Buying life insurance is a long-term commitment, and many working-age adults consider it a significant financial decision in Malaysia. The decision of whether to purchase life insurance is dependent on formal and informal sources of information. Informal sources include the influence of family, friends, and online forums. Individuals may also rely on formal sources of information such as media reporting. Additionally, many life insurance policies have offered additional COVID-19 coverage at no extra cost. With sufficient and accurate information on life insurance, the team investigated whether individuals can be nudged to make a sound financial decision.
"Will awareness concerning the pandemic trigger the demand for life insurance? We studied how prior information leveraged through social groups and COVID-19 awareness influences the demand for insurance," Koh stated.
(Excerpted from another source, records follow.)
Lysine biosynthesis - Novilysobacter avium
KEGG pathway lavi00300
Organism: Novilysobacter avium (Prokaryotes > Bacteria > other Gammaproteobacteria > Novilysobacter)
Class: Metabolism > Amino acid metabolism

Lysine biosynthesis, succinyl-DAP pathway, aspartate => lysine (module M00016, complete in this genome)
(1) L-Aspartate => 4-Phospho-L-aspartate. ATP + L-Aspartate <=> ADP + 4-Phospho-L-aspartate (R00480, EC 2.7.2.4). Catalysed by bifunctional aspartokinase / homoserine dehydrogenase 1: thrA (INQ42_02905); bifunctional diaminopimelate decarboxylase / aspartate kinase: INQ42_04175.
(2) 4-Phospho-L-aspartate => L-Aspartate 4-semialdehyde. L-Aspartate 4-semialdehyde + Orthophosphate + NADP+ <=> 4-Phospho-L-aspartate + NADPH + H+ (R02291, EC 1.2.1.11). Catalysed by aspartate-semialdehyde dehydrogenase: INQ42_08030.
(3) L-Aspartate 4-semialdehyde => (2S,4S)-4-Hydroxy-2,3,4,5-tetrahydrodipicolinate. L-Aspartate 4-semialdehyde + Pyruvate <=> (2S,4S)-4-Hydroxy-2,3,4,5-tetrahydrodipicolinate + H2O (R10147, EC 4.3.3.7). Catalysed by 4-hydroxy-tetrahydrodipicolinate synthase: INQ42_08250.
(4) (2S,4S)-4-Hydroxy-2,3,4,5-tetrahydrodipicolinate => 2,3,4,5-Tetrahydrodipicolinate. 2,3,4,5-Tetrahydrodipicolinate + NAD+ + H2O <=> (2S,4S)-4-Hydroxy-2,3,4,5-tetrahydrodipicolinate + NADH + H+ (R04198, EC 1.17.1.8). Catalysed by 4-hydroxy-tetrahydrodipicolinate reductase: INQ42_07085. Alternatively: 2,3,4,5-Tetrahydrodipicolinate + NADP+ + H2O <=> (2S,4S)-4-Hydroxy-2,3,4,5-tetrahydrodipicolinate + NADPH + H+ (R04199, EC 1.17.1.8). Catalysed by 4-hydroxy-tetrahydrodipicolinate reductase: INQ42_07085.
(5) 2,3,4,5-Tetrahydrodipicolinate => N-Succinyl-2-L-amino-6-oxoheptanedioate. Succinyl-CoA + 2,3,4,5-Tetrahydrodipicolinate + H2O <=> CoA + N-Succinyl-2-L-amino-6-oxoheptanedioate (R04365, EC 2.3.1.117). Catalysed by 2,3,4,5-tetrahydropyridine-2,6-dicarboxylate N-succinyltransferase: dapD (INQ42_08770).
(6) N-Succinyl-2-L-amino-6-oxoheptanedioate <=> N-Succinyl-LL-2,6-diaminoheptanedioate. N-Succinyl-LL-2,6-diaminoheptanedioate + 2-Oxoglutarate <=> N-Succinyl-2-L-amino-6-oxoheptanedioate + L-Glutamate (R04475, EC 2.6.1.17). Catalysed by acetylornithine/N-succinyldiaminopimelate aminotransferase: INQ42_03040.
(7) N-Succinyl-LL-2,6-diaminoheptanedioate => LL-2,6-Diaminoheptanedioate. N-Succinyl-LL-2,6-diaminoheptanedioate + H2O <=> Succinate + LL-2,6-Diaminoheptanedioate (R02734, EC 3.5.1.18). Catalysed by succinyl-diaminopimelate desuccinylase: dapE (INQ42_08760).
(8) LL-2,6-Diaminoheptanedioate <=> meso-2,6-Diaminoheptanedioate (R02735, EC 5.1.1.7). Catalysed by diaminopimelate epimerase: INQ42_11785.
(9) meso-2,6-Diaminoheptanedioate => L-Lysine. meso-2,6-Diaminoheptanedioate <=> L-Lysine + CO2 (R00451, EC 4.1.1.20). Catalysed by diaminopimelate decarboxylase: INQ42_08315; bifunctional diaminopimelate decarboxylase / aspartate kinase: INQ42_04175.

Further reactions
- meso-2,6-Diaminoheptanedioate => UDP-N-acetylmuramoyl-L-alanyl-gamma-D-glutamyl-meso-2,6-diaminopimelate. ATP + UDP-N-acetylmuramoyl-L-alanyl-D-glutamate + meso-2,6-Diaminoheptanedioate <=> ADP + Orthophosphate + UDP-N-acetylmuramoyl-L-alanyl-gamma-D-glutamyl-meso-2,6-diaminopimelate (R02788, EC 6.3.2.13). Catalysed by UDP-N-acetylmuramoyl-L-alanyl-D-glutamate--2,6-diaminopimelate ligase: INQ42_09960.
- UDP-N-acetylmuramoyl-L-alanyl-gamma-D-glutamyl-meso-2,6-diaminopimelate => UDP-N-acetylmuramoyl-L-alanyl-D-glutamyl-6-carboxy-L-lysyl-D-alanyl-D-alanine. ATP + UDP-N-acetylmuramoyl-L-alanyl-gamma-D-glutamyl-meso-2,6-diaminopimelate + D-Alanyl-D-alanine <=> ADP + Orthophosphate + UDP-N-acetylmuramoyl-L-alanyl-D-glutamyl-6-carboxy-L-lysyl-D-alanyl-D-alanine (R04617, EC 6.3.2.10). Catalysed by UDP-N-acetylmuramoyl-tripeptide--D-alanyl-D-alanine ligase: INQ42_09955.
- L-Homoserine <=> L-Aspartate 4-semialdehyde. L-Homoserine + NAD+ <=> L-Aspartate 4-semialdehyde + NADH + H+ (R01773, EC 1.1.1.3). Catalysed by homoserine dehydrogenase: INQ42_09795; bifunctional aspartokinase / homoserine dehydrogenase 1: thrA.
- L-Homoserine <=> L-Aspartate 4-semialdehyde. L-Homoserine + NADP+ <=> L-Aspartate 4-semialdehyde + NADPH + H+ (R01775, EC 1.1.1.3). Catalysed by homoserine dehydrogenase: INQ42_09795; bifunctional aspartokinase / homoserine dehydrogenase 1: thrA.

Modules complete in this genome
- Lysine biosynthesis, succinyl-DAP pathway, aspartate => lysine (M00016)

The expected utility theory states that risk-averse individuals will purchase insurance if the premiums are equal to expected losses. However, studies have shown that individuals can make irrational decisions as they do not realise the need to be protected from an indefinite event. In this study, the team analysed decision-making under risk and uncertainty.
COVID-19 represents an unprecedented situation that has impacted millions worldwide. The pandemic evoked anxiety as there is no sign of flattening the curve. "Since the pandemic signifies a once-in-a-lifetime event that may demonstrate novel findings on decision-making under risk and uncertainty, we investigate whether increasing information from social groups (such as family, friends, and forums) or COVID-19 awareness will nudge individuals to make better decisions. Findings contribute to new knowledge on financial decision-making among the working-age population," Koh said.
The study focuses on the demand side of the market, and the findings contribute to the current understanding of the insurance market in Malaysia. It was conducted from September to November 2020, shortly after the Recovery Movement Control Order (RMCO) in Malaysia. The team recruited 440 individuals aged 19 to 39 years old who are in the working-age population. Eighty-seven per cent of respondents expressed the intention to purchase insurance, given pertinent information on the premium, coverage, and death benefit. Common reasons for choosing not to obtain insurance include "not a high priority, too expensive and too young and healthy."
"Our study recognises gender differences when it comes to financial protection through insurance purchases. Women are more likely to be nudged to purchase insurance if family members and close friends purchase insurance, highlighting the importance of social groups in financial decision-making. Prior studies found that family members and close friends remain as crucial influencers in purchasing decisions. Additionally, respondents who are not financial decision-makers are more likely to be influenced by family members to purchase insurance. Finally, individuals prone to take risks are more likely to be influenced by friends," Koh shared.